* _TASK PROMPT_: Which lines of the entries below contain the string "KRAS"? Copy each one.

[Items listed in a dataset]
# FoxO signaling pathway - Acanthaster planci (crown-of-thorns starfish)
KEGG pathway aplc04068
Organism: Acanthaster planci (crown-of-thorns starfish) (Eukaryotes > Animals > other Deuterostomes > Echinoderms)
Class: Environmental Information Processing > Signal transduction

The forkhead box O (FOXO) family of transcription factors regulates the expression of genes in cellular physiological events including apoptosis, cell-cycle control, glucose metabolism, oxidative stress resistance, and longevity. A central regulatory mechanism of FOXO proteins is phosphorylation by the serine-threonine kinase Akt/protein kinase B (Akt/PKB), downstream of phosphatidylinositol 3-kinase (PI3K), in response to insulin or several growth factors. Phosphorylation at three conserved residues results in the export of FOXO proteins from the nucleus to the cytoplasm, thereby decreasing expression of FOXO target genes. In contrast, the stress-activated c-Jun N-terminal kinase (JNK) and the energy sensing AMP-activated protein kinase (AMPK), upon oxidative and nutrient stress stimuli phosphorylate and activate FoxOs. Aside from PKB, JNK and AMPK, FOXOs are regulated by multiple players through several post-translational modifications, including phosphorylation, but also acetylation, methylation and ubiquitylation.

Interactions and regulation (reference wiring, genes placed by orthology)
  Key: -> activation, -| inhibition, => induced expression, =| repressed expression, --- binding, -+- dissociation, ..> indirect effect, -/- lost interaction, ... state change.
  LOC110979251 -> tgfbr2/110989541 [TGFBR1]
  tgfbr2/110989541 [TGFBR1] -> 110975164 [SMAD3]
  ADP -> stk11
  stk11 -> 110977481 [PRKAA]/110975207 [PRKAB]/LOC110984227; 110974374 [FOXO3] (phosphorylation)
  110977481 [PRKAA]/110975207 [PRKAB]/LOC110984227 -> 110974374 [FOXO3] (phosphorylation)
  AMP -> stk11
  110974480 [SMAD4] -> 110975164 [SMAD3]
  LOC110979079 -> 110974374 [FOXO3] (phosphorylation)
  nlk -| 110974374 [FOXO3] (phosphorylation)
  110982910 [HOMER] -> pik3ca/110979051 [PIK3CA_B_D]/110977729 [PIK3R1_2_3] (indirect effect)
  pik3ca/110979051 [PIK3CA_B_D]/110977729 [PIK3R1_2_3] -> Phosphatidylinositol-3,4,5-trisphosphate
  Phosphatidylinositol-3,4,5-trisphosphate -> pdpk1
  pdpk1 -> 110975151 [AKT]; LOC110985681 (phosphorylation)
  LOC110985681 -| 110974374 [FOXO3] (phosphorylation)
  110975151 [AKT] -| 110974374 [FOXO3] (phosphorylation)
  110985759 [IRS1] -> pik3ca/110979051 [PIK3CA_B_D]/110977729 [PIK3R1_2_3]
  LOC110973279/LOC110982892 -| Phosphatidylinositol-3,4,5-trisphosphate (dephosphorylation)
  110973754 [CSNK1E] -> 110974374 [FOXO3] (phosphorylation)
  LOC110982110 -> 110974374 [FOXO3] (phosphorylation)
  cdk2 -| 110974374 [FOXO3] (phosphorylation)
  110975049 [PRMT1] -> 110974374 [FOXO3] (methylation)
  110986042 [USP7] -| 110974374 [FOXO3]
  110974374 [FOXO3] => 110978189 [CCNB1]/110984714 [CCNB2]/110980764 [CCNB3]; 110991230 [CCND2]; ccng2; 110974703 [RBL2]; plk1/110985188 [PLK2]/110976976 [PLK4]; 110985835 [GADD45]; 110973891 [BNIP3]; 110973767 [ATG12]; gabarap/110975351 [GABARAP]/110983283 [GABARAP]; 110989757 [katE]; sod2; 110974570 [ATM]; 110980089 [pckA]/110980090 [pckA]; 110987779 [G6PC]; rag1; 110980644 [FBXO25_32]
  110986156 [EGFR]/110986431 [EGFR] -> 110973669 [GRB2]/110973690 [GRB2]/110988110 [GRB2]
  110973669 [GRB2]/110973690 [GRB2]/110988110 [GRB2] -> LOC110987135
  LOC110987135 -> 110987479 [KRAS]
  110987479 [KRAS] -> 110986911 [BRAF]
  110986911 [BRAF] -> 110982925 [MAP2K1] (phosphorylation)
  110982925 [MAP2K1] -> LOC110984844 (phosphorylation)
  LOC110984844 -| 110974374 [FOXO3] (phosphorylation)

Genes
  LOC110979251 (110979251): transforming growth factor beta-2-like [K13377]
  110989541: TGF-beta receptor type-1-like [K04674; EC 2.7.11.30]
  tgfbr2 (110984215): TGF-beta receptor type-2-like isoform X1 [K04388; EC 2.7.11.30]
  110974480: mothers against decapentaplegic homolog 4-like isoform X1 [K04501]
  110975164: mothers against decapentaplegic homolog 3-like isoform X1 [K23605]
  stk11 (110989679): serine/threonine-protein kinase STK11-like [K07298; EC 2.7.11.1]
  110977481: 5'-AMP-activated protein kinase catalytic subunit alpha-2-like [K07198; EC 2.7.11.31]
  110975207: 5'-AMP-activated protein kinase subunit beta-2-like [K07199]
  LOC110984227 (110984227): 5'-AMP-activated protein kinase subunit gamma-1-like isoform X1 [K07200]
  nlk (110980669): serine/threonine-protein kinase NLK-like isoform X1 [K04468; EC 2.7.11.24]
  skp2 (110977762): S-phase kinase-associated protein 2-like [K03875]
  110988623: CREB-binding protein-like isoform X1 [K04498; EC 2.3.1.48]
  110973619: NAD-dependent protein deacetylase sirtuin-1-like [K11411; EC 2.3.1.286]
  110986042: ubiquitin carboxyl-terminal hydrolase 7-like [K11838; EC 3.4.19.12]
  LOC110979079 (110979079): stress-activated protein kinase JNK-like [K04440; EC 2.7.11.24]
  110985759: insulin receptor substrate 1-B-like isoform X1 [K16172]
  pik3ca (110976503): phosphatidylinositol 4,5-bisphosphate 3-kinase catalytic subunit alpha isoform-like [K00922; EC 2.7.1.153]
  110979051: phosphatidylinositol 4,5-bisphosphate 3-kinase catalytic subunit beta isoform-like [K00922; EC 2.7.1.153]
  110977729: phosphatidylinositol 3-kinase regulatory subunit alpha-like isoform X1 [K02649]
  pdpk1 (110979717): 3-phosphoinositide-dependent protein kinase 1-like isoform X1 [K06276; EC 2.7.11.1]
  LOC110973279 (110973279): phosphatidylinositol 3,4,5-trisphosphate 3-phosphatase and dual-specificity protein phosphatase PTEN-like [K01110; EC 3.1.3.16, 3.1.3.48, 3.1.3.67]
  LOC110982892 (110982892): phosphatidylinositol 3,4,5-trisphosphate 3-phosphatase and dual-specificity protein phosphatase PTEN-like [K01110; EC 3.1.3.16, 3.1.3.48, 3.1.3.67]
  110975151: RAC-gamma serine/threonine-protein kinase-like isoform X1 [K04456; EC 2.7.11.1]
  LOC110985681 (110985681): serine/threonine-protein kinase Sgk1-like [K13304; EC 2.7.11.1]
  110974374: forkhead box protein O3-like [K09408]
  110982910: homer protein homolog 2-like isoform X1 [K15010]
  110973754: casein kinase I-like isoform X1 [K08960; EC 2.7.11.1]
  110986156: epidermal growth factor receptor-like [K04361; EC 2.7.10.1]
  110986431: epidermal growth factor receptor-like isoform X1 [K04361; EC 2.7.10.1]
  110973669: protein enhancer of sevenless 2B-like isoform X1 [K04364]
  110973690: protein enhancer of sevenless 2B-like isoform X1 [K04364]
  110988110: growth factor receptor-bound protein 2-like isoform X1 [K04364]
  LOC110987135 (110987135): son of sevenless homolog 1-like isoform X1 [K03099]
  110987479: GTPase HRas isoform X1 [K07827]
  110986911: serine/threonine-protein kinase A-Raf-like isoform X1 [K04365; EC 2.7.11.1]
  110982925: dual specificity mitogen-activated protein kinase kinase 1-like [K04368; EC 2.7.12.2]
  LOC110984844 (110984844): mitogen-activated protein kinase 1-like [K04371; EC 2.7.11.24]
  LOC110982110 (110982110): mitogen-activated protein kinase 14A-like isoform X1 [K04441; EC 2.7.11.24]
  cdk2 (110975774): cyclin-dependent kinase 2-like [K02206; EC 2.7.11.22]
  110975049: protein arginine N-methyltransferase 1-like isoform X1 [K11434; EC 2.1.1.319]
  foxg1 (110988512): forkhead box protein G1-like [K09385]
  110978189: G2/mitotic-specific cyclin-B2-like isoform X1 [K05868]
  110984714: G2/mitotic-specific cyclin-B-like [K21770]
  110980764: G2/mitotic-specific cyclin-B3-like isoform X1 [K21771]
  110991230: G1/S-specific cyclin-D2-like [K10151]
  ccng2 (110983718): cyclin-G2-like isoform X1 [K10146]
  110974703: LOW QUALITY PROTEIN: retinoblastoma-like protein 1 [K16332]
  plk1 (110981126): serine/threonine-protein kinase PLK1-like [K06631; EC 2.7.11.21]
  110985188: serine/threonine-protein kinase PLK3-like isoform X1 [K08861; EC 2.7.11.21]
  110976976: serine/threonine-protein kinase PLK4-like isoform X1 [K08863; EC 2.7.11.21]
  110985835: growth arrest and DNA damage-inducible protein GADD45 beta-like isoform X1 [K04402]
  110973891: BCL2/adenovirus E1B 19 kDa protein-interacting protein 3-like [K15464]
  110973767: autophagy protein 12-like [K08336]
  110975351: autophagy-related protein 8-like [K08341]
  gabarap (110982658): gamma-aminobutyric acid receptor-associated protein [K08341]
  110983283: gamma-aminobutyric acid receptor-associated protein-like 2 [K08341]
  110989757: catalase-like [K03781; EC 1.11.1.6]
  sod2 (110984643): superoxide dismutase [Mn], mitochondrial-like [K04564; EC 1.15.1.1]
  110974570: serine-protein kinase ATM-like isoform X1 [K04728; EC 2.7.11.1]
  110980089: phosphoenolpyruvate carboxykinase, cytosolic [GTP]-like isoform X1 [K01596; EC 4.1.1.32]
  110980090: phosphoenolpyruvate carboxykinase, cytosolic [GTP]-like [K01596; EC 4.1.1.32]
  110987779: glucose-6-phosphatase 2-like [K01084; EC 3.1.3.9]
  rag1 (110976285): V(D)J recombination-activating protein 1-like isoform X1 [K10628; EC 2.3.2.27]
  110980644: F-box only protein 32-like [K10305]

Compounds on the map
ADP; AMP; L-Glutamate; D-Glucose; Phosphatidylinositol-3,4,5-trisphosphate

Related pathways
  Glycolysis / Gluconeogenesis; Citrate cycle (TCA cycle); Oxidative phosphorylation; Ubiquitin mediated proteolysis; Autophagy - animal; TGF-beta signaling pathway
phytate degradation I

Organism: Zea mays CML322
Source: MaizeGDB_E2P2_CML322 E2P2 pathway table (computationally predicted pathway/genome database)

Reaction steps:
1. phytate + H2O => D-myo-inositol (1,2,3,5,6) pentakisphosphate + phosphate (EC 3.1.3.26; RXN-7241)
   no enzyme is linked to this step in the database
2. D-myo-inositol (1,2,3,5,6) pentakisphosphate + H2O => D-myo-inositol (1,2,3,6) tetrakisphosphate + phosphate (RXN-7247)
   no enzyme is linked to this step in the database
3. D-myo-inositol (1,2,3,6) tetrakisphosphate + H2O => D-myo-inositol (1,2,3) trisphosphate + phosphate (RXN-7248)
   no enzyme is linked to this step in the database
4. D-myo-inositol (1,2,3) trisphosphate + H2O => D-myo-inositol (1,2) bisphosphate + phosphate (EC 3.1.3.62; RXN-7250)
   enzyme: multiple inositol-polyphosphate phosphatase, encoded by Zm00025ab063880
5. D-myo-inositol (1,2,3,6) tetrakisphosphate + H2O => D-myo-inositol (1,2,6) trisphosphate + phosphate (RXN-7249)
   no enzyme is linked to this step in the database
   follows step 2
6. phytate + H2O => D-myo-inositol (1,2,4,5,6)-pentakisphosphate + phosphate (EC 3.1.3.8; RXN0-1001)
   enzyme: 3-phytase, encoded by Zm00025ab066070, Zm00025ab182940
7. D-myo-inositol (1,2,4,5,6)-pentakisphosphate + H2O => D-myo-inositol (1,2,5,6) tetrakisphosphate + phosphate (RXN-7243)
   no enzyme is linked to this step in the database
8. D-myo-inositol (1,2,3,5,6) pentakisphosphate + H2O => D-myo-inositol (1,2,5,6) tetrakisphosphate + phosphate (RXN-7242)
   no enzyme is linked to this step in the database
   follows step 1
9. D-myo-inositol (1,2,5,6) tetrakisphosphate + H2O => D-myo-inositol (1,2,6) trisphosphate + phosphate (RXN-7244)
   no enzyme is linked to this step in the database
   follows step 7
10. D-myo-inositol (1,2,6) trisphosphate + H2O => D-myo-inositol (1,2) bisphosphate + phosphate (RXN-7245)
   no enzyme is linked to this step in the database
   follows step 5
11. D-myo-inositol (1,2) bisphosphate + H2O => 1D-myo-inositol 1-monophosphate + phosphate (EC 3.1.3; RXN-7251)
   no enzyme is linked to this step in the database
   follows step 4
12. H2O + 1D-myo-inositol 1-monophosphate => myo-inositol + phosphate (EC 3.1.3.25; RXN0-5408)
   no enzyme is linked to this step in the database
13. D-myo-inositol (1,2) bisphosphate + H2O => 1D-myo-inositol 2-monophosphate + phosphate (EC 3.1.3.62; RXN-7246)
   no enzyme is linked to this step in the database
   follows step 4, 10
14. 1D-myo-inositol 2-monophosphate + H2O => myo-inositol + phosphate (EC 3.1.3.25; RXN-7253)
   enzyme: inositol-phosphate phosphatase, encoded by Zm00025ab051290, Zm00025ab215420, Zm00025ab345840

Genes (6): Zm00025ab063880, Zm00025ab066070, Zm00025ab182940, Zm00025ab051290, Zm00025ab215420, Zm00025ab345840

Identifier: PWY-4702
Pathway class: Phytate Degradation
Evidence in the reference record: experimental
References: PMID 10879469, 12405789

Summary (from the reference record of this pathway):
General Information: Phytate (phytic acid) is the most abundant myo-inositol phosphate (hexakisphosphate) in plant cells. Phytate serves as a storage form of myo-inositol, phosphate and mineral nutrients for utilization during seed germination and seedling growth. It is deposited within single-membrane storage organelles referred to as protein bodies and is usually present as mixed complexes with minerals (K+, Mg2+, Ca2+, Fe2+, Zn2+) known as phytin [PMID 11590064, 8744268]. Up to 80% of the total seed phosphorus is stored in phytin [PMID 15700415]. Although phytate is found in large quantities in seeds, it is also present in other plant tissues and organs such as pollen, roots, tuber and turions (for review see [PMID 14568069]). The potential of phytate to form very stable complexes with mineral and proteins confers upon this molecule its notorious antinutritional properties. Humans and monogastric animals lack the hydrolytic phytases in their digestive tract. Therefore, the high concentrations of phytate in food grains and its ability to chelate mineral cations compromise mineral absorption. Undigested phytate in animal waste also contributes to eutrophication and environmental phosphorus pollution [PMID 11590064, 11906835]. The degradation of phytate is achieved by a group of enzymes called phytases which have been mostly studied in microorganisms and plants. Phytases belong to a special class of phosphomonoesterases and are capable of initiating the stepwise release of phosphate from phytate. Phytases are used to reduce the level of phosphate pollution in areas of intensive animal production. Addition of adequate amounts of microbial phytases in animal feed improves the utilization of phosphate from phytate, allowing for a reduction in inorganic phosphate supplementation in the diets for simple-stomached animals. As a result, the fecal phosphate excretion of these animals may be reduced by up to 50%. Finally, phytases can improve the nutritional value of plant-based foods (especially grains) by increasing the availability of the minerals chelated in phytin. This Pathway in Plants: The degradation of phytate into myo-inositol phosphate intermediates and, finally, myo-inositol, is performed by phytases which catalyze the removal of all the phosphate residues of the phytate molecule in a sequential order. Each myo-inositol intermediate is released from the enzyme and may become a substrate for further hydrolysis [PMID 12405789]. To date two main types of phytases have been described: 3-phytases (myo-inositol hexakisphosphate 3-phosphorylase, EC 3.1.3.8) and 4-phytases (myo-inositol hexakisphosphate 6-phosphorylase, EC 3.1.3.26), which lead to the production of Ins(1,2,4,5,6)P5 and Ins(1,2,3,5,6)P5, respectively, from phytate. The main phytate degradation route elucidated in legumes, cereals, Saccharomyces cerevisiae and Pseudomonas, then, goes from the conversion of either of these two compounds to Ins(1,2,5,6)P4, Ins(1,2,6)P3 and Ins(1,2)P2 [PMID 12405789]. A minor route proceeds through the dephosphorylation of Ins(1,2,3,5,6)P5 to Ins(1,2,3,6)P4. This minor branch results from lesser activities from the same enzymes involved in the catalysis of the reaction of the main branch, rather than that of the activity of a different set of enzymes [PMID 12405789, 10879469]. Note on Inositol Phosphates: Inositol phosphates containing the (1,2,3)-trisphosphate cluster are iron-binding antioxidants [PMID 9034232], and Ins(1,2,3,6)P4 has a structure that is moderately effective in opening calcium channels [PMID 9160166, 8141257]. In addition, Ins(1,2,6)P3 has anti-inflammatory and antisecretory properties.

* _PROBLEM SOLUTION_:
  LOC110987135 -> 110987479 [KRAS]
  110987479 [KRAS] -> 110986911 [BRAF]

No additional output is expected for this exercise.